トミー・ジョン手術から復活した24歳のロッテ・種市はここまで防御率1.51。奪三振数でも同僚の佐々木朗希、西武・髙橋光成らとリーグトップを争うトミー・ジョン手術から復活した24歳のロッテ・種市はここまで防御率1.51。奪三振数でも同僚の佐々木朗希、西武・髙橋光成らとリーグトップを争う

2005年に始まり、今年で18回目となるプロ野球セ・パ交流戦が5月30日に開幕する。パ・リーグがほぼ上位を独占していた時期もあったが、実はここ2年はセ・リーグが全体成績で勝ち越している。

対戦相手が変わり、流れも変わる約1ヵ月の戦い。注目しておくべきキーポイントはここだ!(プロ野球交流戦はここを見逃すな!全3回/第2回目)

■そもそも初対戦は投手側が有利

セでは阪神・村上の快投が目立っているが、パでも各球団からイキのいい若手投手たちが台頭している。

大洋・横浜(現DeNA)のエースとして通算101勝を挙げ、引退後は投手コーチも務めた野村弘樹氏は言う。

「パ・リーグの若い投手たちはとにかく投げるボールがエグい。オリックスの山下舜平大(しゅんぺいた)、ロッテの種市篤暉(たねいち・あつき)、ソフトバンクの大関友久、今季から先発に転向した西武の平良海馬(かいま)らはいずれもパワーピッチャーで防御率も良く、セの打者たちは相当苦労すると思います。そもそも打者にとって、初対戦の投手は対処が難しいですから」

中でも野村氏のイチ推しはオリックス・山下。

「いわゆる"ストレートの強さ"は天下一品です。同じオリックスの山本由伸も力強いストレートを持っていますが、山下はまた違うタイプの強さ。
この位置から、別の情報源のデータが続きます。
130. Lysophospholipase L2 (2-acylglycerophosphotidate, n-C18:1) (LPLIPAL2A181), EC 3.1.1.5
   2-octadec-11-enoyl-sn-glycerol 3-phosphate + H2O => Glycerol 3-phosphate + 2 H+ + octadecenoate (n-C18:1)  (cytoplasm)
   Genes: HJ74_RS09685 or HJ74_RS02450 or HJ74_RS03015

131. Lysophospholipase L2 (2-acylglycerophosphoethanolamine, n-C12:0) (LPLIPAL2E120), EC 3.1.1.5
   2-Acyl-sn-glycero-3-phosphoethanolamine (n-C12:0) + H2O => laurate + sn-Glycero-3-phosphoethanolamine + H+  (cytoplasm)
   Genes: HJ74_RS02450 or HJ74_RS03015 or HJ74_RS09685

132. Lysophospholipase L2 (2-acylglycerophosphoethanolamine, n-C14:0) (LPLIPAL2E140), EC 3.1.1.5
   2-Acyl-sn-glycero-3-phosphoethanolamine (n-C14:0) + H2O => sn-Glycero-3-phosphoethanolamine + H+ + tetradecanoate (n-C14:0)  (cytoplasm)
   Genes: HJ74_RS09685 or HJ74_RS03015 or HJ74_RS02450

133. Lysophospholipase L2 (2-acylglycerophosphoethanolamine, n-C14:1) (LPLIPAL2E141), EC 3.1.1.5
   2-Acyl-sn-glycero-3-phosphoethanolamine (n-C14:1) + H2O => sn-Glycero-3-phosphoethanolamine + H+ + tetradecenoate (n-C14:1)  (cytoplasm)
   Genes: HJ74_RS09685 or HJ74_RS03015 or HJ74_RS02450

134. Lysophospholipase L2 (2-acylglycerophosphoethanolamine, n-C16:0) (LPLIPAL2E160), EC 3.1.1.5
   2-Acyl-sn-glycero-3-phosphoethanolamine (n-C16:0) + H2O => sn-Glycero-3-phosphoethanolamine + H+ + Hexadecanoate (n-C16:0)  (cytoplasm)
   Genes: HJ74_RS03015 or HJ74_RS02450 or HJ74_RS09685

135. Lysophospholipase L2 (2-acylglycerophosphoethanolamine, n-C16:1) (LPLIPAL2E161), EC 3.1.1.5
   2-Acyl-sn-glycero-3-phosphoethanolamine (n-C16:1) + H2O => sn-Glycero-3-phosphoethanolamine + H+ + Hexadecenoate (n-C16:1)  (cytoplasm)
   Genes: HJ74_RS02450 or HJ74_RS03015 or HJ74_RS09685

136. Lysophospholipase L2 (2-acylglycerophosphoethanolamine, n-C18:0) (LPLIPAL2E180), EC 3.1.1.5
   2-Acyl-sn-glycero-3-phosphoethanolamine (n-C18:0) + H2O => sn-Glycero-3-phosphoethanolamine + H+ + octadecanoate (n-C18:0)  (cytoplasm)
   Genes: HJ74_RS09685 or HJ74_RS02450 or HJ74_RS03015

137. Lysophospholipase L2 (2-acylglycerophosphoethanolamine, n-C18:1) (LPLIPAL2E181), EC 3.1.1.5
   2-Acyl-sn-glycero-3-phosphoethanolamine (n-C18:1) + H2O => sn-Glycero-3-phosphoethanolamine + H+ + octadecenoate (n-C18:1)  (cytoplasm)
   Genes: HJ74_RS09685 or HJ74_RS03015 or HJ74_RS02450

138. Lysophospholipase L2 (2-acylglycerophosphoglycerol, n-C12:0) (LPLIPAL2G120), EC 3.1.1.5
   2-Acyl-sn-glycero-3-phosphoglycerol (n-C12:0) + H2O => laurate + Glycerophosphoglycerol + H+  (cytoplasm)
   Genes: HJ74_RS09685 or HJ74_RS03015 or HJ74_RS02450

139. Lysophospholipase L2 (2-acylglycerophosphoglycerol, n-C14:0) (LPLIPAL2G140), EC 3.1.1.5
   2-Acyl-sn-glycero-3-phosphoglycerol (n-C14:0) + H2O => Glycerophosphoglycerol + H+ + tetradecanoate (n-C14:0)  (cytoplasm)
   Genes: HJ74_RS09685 or HJ74_RS02450 or HJ74_RS03015

140. Lysophospholipase L2 (2-acylglycerophosphoglycerol, n-C14:1) (LPLIPAL2G141), EC 3.1.1.5
   2-Acyl-sn-glycero-3-phosphoglycerol (n-C14:1) + H2O => Glycerophosphoglycerol + H+ + tetradecenoate (n-C14:1)  (cytoplasm)
   Genes: HJ74_RS02450 or HJ74_RS03015 or HJ74_RS09685

141. Lysophospholipase L2 (2-acylglycerophosphoglycerol, n-C16:0) (LPLIPAL2G160), EC 3.1.1.5
   2-Acyl-sn-glycero-3-phosphoglycerol (n-C16:0) + H2O => Glycerophosphoglycerol + H+ + Hexadecanoate (n-C16:0)  (cytoplasm)
   Genes: HJ74_RS02450 or HJ74_RS03015 or HJ74_RS09685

山本が高精度のミサイルなら、山下は威力抜群な大砲でしょうか(笑)。

それに長身なので、落ちるボールも角度がある。パワフルなパの打者たちが対戦を重ねても打ちあぐねているわけですから、初対戦でとらえるのは相当厳しいでしょう。ローテの事情で実現するかどうかは不明ですが、個人的には山下と阪神・村上のマッチアップが見たいですね」

オリ・山下はプロ初登板で開幕投手に抜擢される衝撃デビュー。規定投球回未満ながらここまで防御率0.98!オリ・山下はプロ初登板で開幕投手に抜擢される衝撃デビュー。規定投球回未満ながらここまで防御率0.98!

それにしても、パでは毎年のように好投手が出てくる。野村氏は「単なる偶然ではなく理由がある」と言う。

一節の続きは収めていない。